Michael Shermer, quien se considera a sí mismo como un escéptico, publicó recientemente un libro titulado The Believing Brain. From Ghosts and Gods to Politics and Conspiracies. How We Construct Beliefs and Reinforce Them as Truths. (Times Books, Nueva York, 2011). En este explora por qué, a pesar de los grandes avances científicos, las personas seguimos creyendo en tantos mitos, desde aquellos de tipo religioso hasta lo que llamaríamos ideologías políticas. Su respuesta es la siguiente:
«Nosotros formamos nuestras creencias a partir de una diversidad de razones subjetivas, personales, emocionales y psicológicas, en el contexto de entornos creados por nuestra familia, amigos, colegas, cultura y la sociedad en su conjunto. Después de formar nuestras creencias, las defendemos, justificamos y racionalizamos con una gran variedad de razonamientos intelectuales, argumentos y explicaciones racionalistas. La creencia nace primero, y después vienen las explicaciones de la creencia. Yo denomino este proceso realismo dependiente de la creencia, donde nuestras percepciones de la realidad dependen de las creencias que tenemos sobre ella. La realidad, por supuesto, existe independientemente de la mente humana, pero nuestro entendimiento de ella depende de las creencias que tenemos como ciertas en determinado momento». [Mi propia traducción del autor, p. 5].

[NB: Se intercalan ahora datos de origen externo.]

receptor
Organism: Homo sapiens
Source: ICELLNET, role

Members (472):
ABCA1, ACKR1, ACKR2, ACKR3, ACKR4, ACVR1, ACVR1B, ACVR1C, ACVR2A, ACVR2B, ACVRL1, ADCYAP1R1, ADGRA2, ADGRB1, ADGRB2, ADGRB3, ADGRE5, ADGRG1, ADGRG6, ADGRL1, ADGRL2, ADGRL3, AGTR1, AGTR2, ALCAM, ALK, AMFR, AMHR2, APLNR, AR, AVPR1A, AVPR1B, AVPR2, AXL, BCAM, BMPR1A, BMPR1B, BMPR2, BRS3, C3AR1, C5AR1, C5AR2, CADM1, CADM3, CADM4, CALCR, CALCRL, CCKBR, CCR1, CCR10
CCR2, CCR3, CCR4, CCR5, CCR6, CCR7, CCR8, CCR9, CCRL2, CD160, CD177, CD1D, CD2, CD200R1, CD209, CD22, CD226, CD244, CD248, CD27, CD28, CD320, CD33, CD36, CD38, CD4, CD40, CD44, CD46, CD47, CD5, CD55, CD63, CD69, CD72, CD74, CD80, CD84, CD8A, CD9, CD93, CD96, CDH2, CEACAM1, CEACAM5, CEACAM6, CEACAM8, CELSR2, CELSR3, CHL1
CLEC14A, CMKLR1, CMKLR2, CNTFR, COL13A1, CR1, CR2, CRLF2, CRTAM, CSF1R, CSF2RA, CSF2RB, CSF3R, CSPG4, CTLA4, CX3CR1, CXADR, CXCR1, CXCR2, CXCR3, CXCR4, CXCR5, CXCR6, DCBLD2, DCC, DDR1, DDR2, DIP2A, DSCAM, DSG1, DSG2, DSG3, DSG4, EDA2R, EDAR, EDNRA, EDNRB, EGFR, ENO1, EPHA1, EPHA2, EPHA3, EPHA4, EPHA5, EPHA7, EPHA8, EPHB1, EPHB2, EPHB3, EPHB4
EPHB6, EPOR, ERBB2, ERBB3, ERBB4, ESAM, F11R, FAS, FCGR2B, FCGR3B, FGFR1, FGFR2, FGFR3, FGFR4, FGFRL1, FLT1, FLT3, FLT4, FPR1, FPR2, FPR3, FZD1, FZD10, FZD2, FZD3, FZD4, FZD5, FZD6, FZD7, FZD8, FZD9, GALR2, GALR3, GFRA1, GFRA2, GFRA3, GFRA4, GFRAL, GHR, GPR37, GPR37L1, GPR75, GRPR, GUCY2C, HAVCR1, HAVCR2, HCST, HRH4, ICAM3, ICOS
IFNAR1, IFNAR2, IFNGR1, IFNGR2, IFNLR1, IGDCC3, IGDCC4, IGF1R, IGF2R, IL10RA, IL10RB, IL11RA, IL12RB1, IL12RB2, IL13RA1, IL13RA2, IL15RA, IL17RA, IL17RB, IL17RC, IL17RE, IL18R1, IL18RAP, IL1R1, IL1R2, IL1RAP, IL1RAPL1, IL1RAPL2, IL1RL1, IL1RL2, IL20RA, IL20RB, IL21R, IL22RA1, IL22RA2, IL23R, IL27RA, IL2RA, IL2RB, IL2RG, IL31RA, IL3RA, IL4R, IL5RA, IL6R, IL6ST, IL7R, IL9R, INSR, ISLR2
ITGA1, ITGA10, ITGA11, ITGA2, ITGA2B, ITGA3, ITGA4, ITGA5, ITGA6, ITGA7, ITGA8, ITGA9, ITGAD, ITGAE, ITGAL, ITGAM, ITGAV, ITGAX, ITGB1, ITGB2, ITGB3, ITGB5, ITGB6, ITGB7, JAM2, JAM3, KDR, KIR2DL1, KIR2DL2, KIR2DL3, KIR2DL4, KIR2DL5A, KIR2DL5B, KIR2DS1, KIR2DS2, KIR2DS4, KIR3DL1, KIR3DL2, KIR3DL3, KIR3DS1, KISS1R, KIT, KLRB1, KLRC1, KLRC2, KLRD1, KLRF1, KLRF2, KLRG1, KLRK1
KREMEN1, L1CAM, LAG3, LAIR1, LDLR, LEPR, LGALS1, LGR4, LGR5, LGR6, LIFR, LILRA4, LILRB1, LILRB2, LILRB4, LMBR1L, LRP1, LRP2, LRP4, LRP5, LRP6, LRP8, LSR, LTBR, LTK, LY9, MCAM, MERTK, MET, MFRP, MPL, MPZL1, MRGPRX2, MST1R, MUC1, NCR2, NCR3, NECTIN1, NECTIN3, NEO1, NGFR, NMBR, NOTCH1, NOTCH2, NOTCH3, NOTCH4, NRCAM, NRP1, NRP2, NRXN1
NTRK1, OLR1, OSMR, OXTR, PDCD1, PDGFRA, PDGFRB, PDPN, PIGR, PILRA, PITPNM3, PLAUR, PLG, PLGRKT, PLSCR1, PLSCR4, PLXDC1, PLXDC2, PLXNA1, PLXNA2, PLXNA3, PLXNA4, PLXNB1, PLXNB2, PLXNB3, PLXNC1, PLXND1, PRLR, PRTG, PTCH1, PTCH2, PTH1R, PTH2R, PTPRA, PTPRC, PTPRD, PTPRF, PTPRJ, PTPRK, PTPRM, PTPRS, PTPRT, PTPRU, PTPRZ1, PVR, PVRIG, RAMP1, RAMP2, RAMP3, RECK
RET, ROBO1, ROBO2, ROBO4, ROR1, ROR2, SCARB1, SCD5, SCTR, SDC1, SDC2, SDC4, SELE, SELL, SELP, SIGIRR, SIGLEC10, SIGLEC5, SIRPA, SIRPG, SLAMF1, SLAMF6, SMOC2, SORCS3, SORL1, SORT1, SPN, STX1A, STX3, STX4, TEK, TGFBR1, TGFBR2, TGFBR3, TIE1, TIGIT, TLR2, TLR4, TLR5, TLR6, TLR8, TMIGD2, TNFRSF10A, TNFRSF10B, TNFRSF10C, TNFRSF10D, TNFRSF11A, TNFRSF11B, TNFRSF12A, TNFRSF13B
TNFRSF13C, TNFRSF14, TNFRSF17, TNFRSF18, TNFRSF1A, TNFRSF1B, TNFRSF21, TNFRSF25, TNFRSF4, TNFRSF6B, TNFRSF8, TNFRSF9, TYRO3, UNC5C, VASN, VIPR1, VIPR2, VLDLR, VSIR, VTCN1, WIF1, XCR1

Shermer explica que este realismo basado en creencias es el resultado de un sesgo cognitivo que tenemos como especie. El Homo sapiens tiene un cerebro que funciona como una máquina que genera creencias: recibimos datos por medio de los sentidos, y el cerebro empieza automáticamente a buscar patrones, tendencias o regularidades en esos insumos sensoriales y luego les adjudica algún sentido. Esta característica, posiblemente surgida gracias a la selección natural y fundamental para la sobrevivencia en entornos hostiles y poco predecibles, hace unos 200 000 años (o muchos más, si fue adquirida por nuestros ancestros evolutivos), condiciona nuestro cerebro a que tenga la predisposición para encontrar patrones en datos que pueden o no tenerlos. También tiene la tendencia a otorgar sentido, intencionalidad o agencia a dichos patrones, los tengan o no. Como diríamos en Guatemala, siempre andamos atando cabos y buscándole tres pies al gato.

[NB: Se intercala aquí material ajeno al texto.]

Isoquinoline alkaloid biosynthesis in Clostridium luticellarii
Subsystem of Scott2024 - Genome-scale metabolic model of Clostridium luticellarii (BioModels MODEL2411260001), a genome-scale metabolic model of Clostridium luticellarii. It holds 1 reaction and 1 gene.
The model assigns no subsystems; reactions are grouped by the KEGG pathway of their KEGG reaction.

1. Tyrosine transaminase, EC 2.6.1.57, 2.6.1.5, 2.6.1.9, 2.6.1.1
   2-Oxoglutarate + L-Tyrosine <=> 3-(4-Hydroxyphenyl)pyruvate + L-Glutamate  (cytosol)
   Genes: CLJU_RS02275 [PRR85721.1]
Curated chemical-gene interactions, Comparative Toxicogenomics Database
Organism: Rattus norvegicus

Effects on cell and tissue processes:
- the compound inhibits the reaction [Antigen-Antibody Complex results in increased positive regulation of mast cell degranulation], in Mast Cells, Cell Line, Tumor (PMID 25451590)

Compound: alkannin (MeSH C018204)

Un ejemplo de este sesgo cognitivo es el provocado por un módulo del cerebro especializado en el reconocimiento de rostros de personas, crucial para saber quiénes son nuestros amigos o enemigos o con quiénes podemos contar en el futuro dados sus antecedentes de conducta cooperativa. Este algoritmo de nuestro cerebro, que recibe la información por medio de la vista, nos hace ver caras por todos lados: en la superficie de Marte, en una candela derretida o en un panal de abejas. No las imaginamos. Las vemos, pero no son caras, sino un patrón que se les asemeja. Luego, según el contenido de nuestras propias creencias religiosas, por ejemplo, hablamos de un milagro y le atribuimos algún significado trascendental.

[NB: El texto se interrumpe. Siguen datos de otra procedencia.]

SynGO synapse annotation of Ntng1
Organism: Mus musculus
Type: Gene Ontology causal activity model
Rationale: Fig.3: " Fig.4: "Altered hippocampal LTP in netrin-G-KO mice." Fig.5: "Impaired short-term plasticity induced by TBuS in netrin-Gs-KO mice" Fig.7: "Disappearance of presynaptic netrin-Gs in NGL-KO mice" Fig.8: "Synaptic localization and surface expression levels of netrin-Gs regulated by postsynaptic NGLs. " - "... total amounts of P2-netrin-G1 were decreased in NGL1-KO mice (Fig. 8A). The reduction of SPM-netrin-G1 was more evident in NGL1-KO mice (Fig. 8B). Consistent with the biochemical data, immunohistochemical analysis revealed a markedly reduced intensity for netrin-G1 in NGL1-KO mice (Fig. 8C)." 21/2/2018 Pim - LRRC4C is located at the postsynaptic membrane (Fig.1, see also ticket #2221) - Interacts with presynaptic netrin-G1 (Fig.1, see also ticket #2321) - PMID:14595443 shows the adhesive properties of LRRC4C and netrin-G1. - Conclusion is that pre/postsynaptic netrin-G1/LRRC4C modulate synaptic transmission via cell-cell-adhesion.. Experimental description: Materials and Methods Electrophysiology. Mice were deeply anesthetized with halothane (Takeda) and killed by decapitation.
Gene products: Ntng1

Annotated activities:
1. activity of Ntng1 [cell fractionation, electron microscopy, field potential recording, immunodetection assay, knockout, qualitative western immunoblotting: PMID 25411505]
   part of: synaptic membrane adhesion (occurs in glutamatergic synapse (part of hippocampal formation)) [PMID 25411505]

Este sesgo cognitivo de ver la realidad con los anteojos de nuestras creencias preconcebidas podría estar detrás de la incredulidad, en algunos, o de la negación, en otros, sobre el descenso en las tasas de violencia homicida en Guatemala en 2010 respecto al 2009 y, en lo que va del año, del 2011 con relación al 2010. Como lo he explicado antes, la tasa anual de homicidios descendió de 46 a 41 por cada 100 mil habitantes de diciembre de 2009 a diciembre de 2010, según cifras de la PNC. En el presente año llevamos 267 muertes menos que en 2010, según los registros del Inacif al 30 de septiembre. Esta es la realidad que los números fríos reflejan. Para quienes ven una tendencia contraria en el sentido de que siempre estamos empeorando en el principal indicador de violencia, cada hecho sangriento reportado por los medios de comunicación será una reafirmación de su creencia, pero ello no afecta la realidad.